定期的に担当のケースワーカーが家庭訪問する

生活保護を受けはじめると、担当のケースワーカーが定期的に家にきます。これは、収入がどれくらいあるのか、仕事を探しているのであれば、その活動状況の確認のためです。

目的は主に、最初に申告した収入から変わっていないか、仕事をしていなっかたのであれば、自立のための就職活動をしているか、といったことです。もし収入が変わっているのであれば、支給額の見直しが入ります。全く就職活動をしていなければ、なぜしないのか問われ、指導を受けたりします。
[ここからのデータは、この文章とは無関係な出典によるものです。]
L-lysine degradation X in an organism or community that the file does not name
Subsystem of filtered-Reactions.tbl (DriesClose/Validation-PaRMMoSaHN), a genome-scale metabolic model of an organism or community that the file does not name. It holds 3 reactions and 1 gene.

1. L-lysine carboxy-lyase (cadaverine-forming) (rxn00322_c0), EC 4.1.1.18
   H+ + L-Lysine => CO2 + Cadaverine  (cytosol)
   KEGG R00462; MetaNetX MNXR101256

2. putrescine:2-oxoglutarate aminotransferase (rxn00856_c0), EC 2.6.1.82
   2-Oxoglutarate + Putrescine => L-Glutamate + 4-Aminobutanal  (cytosol)
   Genes: HFBJIN_10025
   KEGG R01155; MetaNetX MNXR103337

3. rxn05118 (rxn05118_c0), EC 2.6.1.82
   4-Aminobutanal <=> H2O + 1-Pyrroline  (cytosol)
   Genes: HFBJIN_10025
   KEGG R07408; MetaNetX MNXR103470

家庭環境や家計などがすべて知られることになり、プライバシーという点でデメリットになります。

親族に扶養照会が入り、生活保護を受けていることが知られる

生活保護を申請すると、その人の3親等までの親族を調べ、援助できないか、という問い合わせをします。もし援助可能な親族がいる場合、援助する金額によって生活保護からの支給額が減額されることになります。

親族に問い合わせが行くことから、生活保護を受けようとしていることが親族に知られる、というデメリットがあります。

これらのデメリットとメリットを比較し、生活保護を受けるかどうか、最終的に判断します。